Pathway: (R)-pantothenate biosynthesis
Organism: Anaeromyxobacter sp. (strain Fw109-5)

Class: Cofactor biosynthesis

Sub-pathway: (R)-pantoate from 3-methyl-2-oxobutanoate
Step 1 of 2: 3-methyl-2-oxobutanoate hydroxymethyltransferase, gene panB (Anae109_3809), UniProt A7HGZ2, EC 2.1.2.11
  (6R)-5,10-methylene-5,6,7,8-tetrahydrofolate + 3-methyl-2-oxobutanoate + H2O = 2-dehydropantoate + (6S)-5,6,7,8-tetrahydrofolate [RHEA:11824]
  Cofactors: Mg(2+)
  Location: Cytoplasm
  Evidence for the pathway: by sequence model

Sub-pathway: beta-alanine from L-aspartate
Step 1 of 1: Aspartate 1-decarboxylase, gene panD (Anae109_0377), UniProt A7H796, EC 4.1.1.11
  L-aspartate + H(+) = beta-alanine + CO2 [RHEA:19497]
  Cofactors: pyruvate
  Location: Cytoplasm
  Evidence for the pathway: by sequence model
Pyridoxine 5'-phosphate biosynthesis in Chromohalobacter israelensis (strain ATCC BAA-138 / DSM 3043 / CIP 106854 / NCIMB 13768 / 1H11) (Chromohalobacter salexigens)

Class: Cofactor biosynthesis

Sub-pathway: pyridoxine 5'-phosphate from D-erythrose 4-phosphate
Step 2 of 5: Erythronate-4-phosphate dehydrogenase, gene pdxB (Csal_1346), UniProt Q1QXV7, EC 1.1.1.290
  4-phospho-D-erythronate + NAD(+) = (R)-3-hydroxy-2-oxo-4-phosphooxybutanoate + NADH + H(+) [RHEA:18829]
  Location: Cytoplasm
  Function: Catalyzes the oxidation of erythronate-4-phosphate to 3-hydroxy-2-oxo-4-phosphonooxybutanoate.
  Evidence for the pathway: by sequence model
Pathway: coenzyme A biosynthesis
Organism: Flavobacterium johnsoniae (strain ATCC 17061 / DSM 2064 / JCM 8514 / BCRC 14874 / CCUG 350202 / NBRC 14942 / NCIMB 11054 / UW101) (Cytophaga johnsonae)

Class: Cofactor biosynthesis

Sub-pathway: CoA from (R)-pantothenate
Step 1 of 5: Type III pantothenate kinase, gene coaX (Fjoh_1411), UniProt A5FK26, EC 2.7.1.33
  (R)-pantothenate + ATP = (R)-4'-phosphopantothenate + ADP + H(+) [RHEA:16373]
  Cofactors: NH4(+), K(+)
  Location: Cytoplasm
  Function: Catalyzes the phosphorylation of pantothenate (Pan), the first step in CoA biosynthesis.
  Evidence for the pathway: by sequence model
Step 4 of 5: Phosphopantetheine adenylyltransferase, gene coaD (Fjoh_2616), UniProt A5FGN1, EC 2.7.7.3
  (R)-4'-phosphopantetheine + ATP + H(+) = 3'-dephospho-CoA + diphosphate [RHEA:19801]
  Cofactors: Mg(2+)
  Location: Cytoplasm
  Evidence for the pathway: by sequence model
Organism: Neisseria meningitidis serogroup B / serotype 15 (strain H44/76)

Member: Pimeloyl-[acyl-carrier protein] methyl ester esterase, gene bioH (NMBH4476_0264), UniProt E6MWF8, EC 3.1.1.85
  6-carboxyhexanoyl-[ACP] methyl ester + H2O = 6-carboxyhexanoyl-[ACP] + methanol + H(+) [RHEA:42700]
  Location: Cytoplasm
  Function: The physiological role of BioH is to remove the methyl group introduced by BioC when the pimeloyl moiety is complete. It allows to synthesize pimeloyl-ACP via the fatty acid synthetic pathway through the hydrolysis of the ester bonds of pimeloyl-ACP esters (By similarity). Can form a complex with CoA, and may be involved in the condensation of CoA and pimelic acid into pimeloyl-CoA, a precursor in biotin biosynthesis.

Pathway: biotin biosynthesis (cofactor biosynthesis) in Neisseria meningitidis serogroup B / serotype 15 (strain H44/76).
Organism: Haemophilus influenzae (strain ATCC 51907 / DSM 11121 / KW20 / Rd)

Member: Pyridoxal 5'-phosphate synthase subunit PdxS, gene pdxS (HI_1647), UniProt P45293, EC 4.3.3.6
  aldehydo-D-ribose 5-phosphate + D-glyceraldehyde 3-phosphate + L-glutamine = pyridoxal 5'-phosphate + L-glutamate + phosphate + 3 H2O + H(+) [RHEA:31507]
  Evidence for the pathway: by sequence model
Member: Pyridoxal 5'-phosphate synthase subunit PdxT, gene pdxT (HI_1648), UniProt P45294, EC 4.3.3.6, 3.5.1.2
  aldehydo-D-ribose 5-phosphate + D-glyceraldehyde 3-phosphate + L-glutamine = pyridoxal 5'-phosphate + L-glutamate + phosphate + 3 H2O + H(+) [RHEA:31507]
  L-glutamine + H2O = L-glutamate + NH4(+) [RHEA:15889]
  Function: Catalyzes the hydrolysis of glutamine to glutamate and ammonia as part of the biosynthesis of pyridoxal 5'-phosphate. The resulting ammonia molecule is channeled to the active site of PdxS.
  Evidence for the pathway: by sequence model

Pathway: pyridoxal 5'-phosphate biosynthesis (cofactor biosynthesis) in Haemophilus influenzae (strain ATCC 51907 / DSM 11121 / KW20 / Rd).
Organism: Clostridium beijerinckii (strain ATCC 51743 / NCIMB 8052) (Clostridium acetobutylicum)

Sub-pathway: riboflavin from 2-hydroxy-3-oxobutyl phosphate and 5-amino-6-(D-ribitylamino)uracil
Step 1 of 2: 6,7-dimethyl-8-ribityllumazine synthase, gene ribH (Cbei_1227), UniProt A6LSS9, EC 2.5.1.78
  (2S)-2-hydroxy-3-oxobutyl phosphate + 5-amino-6-(D-ribitylamino)uracil = 6,7-dimethyl-8-(1-D-ribityl)lumazine + phosphate + 2 H2O + H(+) [RHEA:26152]
  Function: Catalyzes the formation of 6,7-dimethyl-8-ribityllumazine by condensation of 5-amino-6-(D-ribitylamino)uracil with 3,4-dihydroxy-2-butanone 4-phosphate. This is the penultimate step in the biosynthesis of riboflavin.
  Evidence for the pathway: by sequence model

Pathway: riboflavin biosynthesis (cofactor biosynthesis) in Clostridium beijerinckii (strain ATCC 51743 / NCIMB 8052) (Clostridium acetobutylicum).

——————————

■ **REQUIRED WORK**:
Reply with only the number of lines in the material above where the string "PdxS" appears.

■ **RESULT OF THE TASK**:
2